Я пила ее в капле каждой
И, бесовскою черной жаждой
Одержима, не знала, как
Мне разделаться с бесноватой:
Я грозила ей Звездной Палатой{23}
И гнала на родной чердак[91],
В темноту, под Манфредовы ели,
И на берег, где мертвый Шелли,
Прямо в небо глядя, лежал, —
И все жаворонки всего мира{24}
Разрывали бездну эфира
И факел Георг{25} держал.
«Решка – не зеркальное отражение «орла», а обратная сторона: проставленной на ней ценой она лишь соответствует неопределенной ценности символического знака на обороте. Стало общим местом говорить о двойничестве персонажей Поэмы, о двух и более исторических лицах, претендующих на роль каждого из них. Двоятся и двойники: «изящнейший сатана», который «хвост запрятал под фалды фрака»,– и «демон», у которого «античный локон над ухом» также словно бы «таинственно» прячет что-то,– отчего в двойники ему напрашивается и «козлоногая», в чьих «бледных локонах злые рожки» выставлены напоказ. Таким же образом любовный треугольник «Девятьсот тринадцатого года»: Корнет – Красавица – Демон – находит соответствие в «треугольнике» «Решки»: Июль – Поэма – Бес творчества.
То, что «парадно обнаженная» «смиренница и красотка», «Путаница» с «чернобелым веером» Первой части и «столетняя чаровница», которая «кружевной роняет платочек» и «брюлловским манит плечом»,– двойники, не вызывает сомнений. Красота олицетворенная и красота искусства – одной природы. Потому героиня Поэмы и сама Поэма, обе «пришли ниоткуда», обе не имеют «родословной» – как всякая красота и всякое искусство. Потому же Демон-Блок Первой части есть наглядное олицетворение вакхической «бесовской черной жажды» творчества, которую испытывает создатель “Поэмы без героя”».
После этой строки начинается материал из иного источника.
Menaquinone biosynthesis in Actinomyces weissii

Class: Quinol/quinone metabolism. Proteins placed by automatic annotation (unreviewed entries).

Sub-pathway: menaquinol from 1,4-dihydroxy-2-naphthoate
Step 1 of 2: 1,4-dihydroxy-2-naphthoate polyprenyltransferase (EC 2.5.1.74). Genes: menA (JG540_08440, A0A7T7M8V6)
  an all-trans-polyprenyl diphosphate + 1,4-dihydroxy-2-naphthoate + H(+) = a 2-demethylmenaquinol + CO2 + diphosphate [RHEA:26478]
Step 2 of 2: demethylmenaquinone methyltransferase (EC 2.1.1.163). Genes: menG (JG540_08385, A0A7T7S1W0)
  a 2-demethylmenaquinol + S-adenosyl-L-methionine = a menaquinol + S-adenosyl-L-homocysteine + H(+) [RHEA:42640]

Not placed at a step:
Member: o-succinylbenzoate synthase (EC 4.2.1.113). Genes: menC (JG540_08405, A0A7T7M8V4)
  (1R,6R)-6-hydroxy-2-succinyl-cyclohexa-2,4-diene-1-carboxylate = 2-succinylbenzoate + H2O [RHEA:10196]
Member: 2-succinyl-5-enolpyruvyl-6-hydroxy-3-cyclohexene-1-carboxylic-acid synthase (EC 2.2.1.9). Genes: menD (JG540_08400, A0A7T7MBI9)
  isochorismate + 2-oxoglutarate + H(+) = 5-enolpyruvoyl-6-hydroxy-2-succinyl-cyclohex-3-ene-1-carboxylate + CO2 [RHEA:25593]
Member: 1,4-dihydroxy-2-naphthoyl-CoA synthase (EC 4.1.3.36). Genes: menB (JG540_08410, A0A7T7M9A8)
  2-succinylbenzoyl-CoA + H(+) = 1,4-dihydroxy-2-naphthoyl-CoA + H2O [RHEA:26562]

Анатолий Найман. «Русская поэма: четыре опыта» XXVIНо она твердила упрямо:
«Я не та английская дама
И совсем не Клара Газуль{26},
Вовсе нет у меня родословной,
Кроме солнечной и баснословной,
И привел меня сам Июль.
«До сих пор самым условным, самым приблизительным образом, только увеличивающим чувство досадной неудовлетворенности, истолковывалась строфа, в которой Поэма говорит о себе, не игриво «отступая и закрываясь платочком», а настойчиво и как бы сердясь на читательское непонимание:
Но она твердила упрямо:
«Я не та английская дама
И совсем не Клара Газуль,
Вовсе нет у меня родословной,
Кроме солнечной и баснословной,
И привел меня сам Июль».
То есть не английская романтическая поэма начала XIX столетия, в которой автору не без оснований виделось ее происхождение, и не драматические пьесы Проспера Мериме, которые он написал от имени актрисы странствующего театра Клары Газуль, а?.. Ответить на это «а?» Ахматова оставляет читателю.
Книжка «The'atre de Clara Gazul», к некоторым экземплярам которой прилагался портрет Мериме в женском платье, была первой его мистификацией, за которой последовала другая, «Guzla» – «Гузла, или Сборник иллирийских стихотворений». Как известно, на нее попался Пушкин, переведя их на русский язык как «Песни западных славян». Guzla – полная анаграмма Gazul, так что одним из самых «механических» ответов на «не Клара Газуль, а?..» напрашивается «... а Гузла».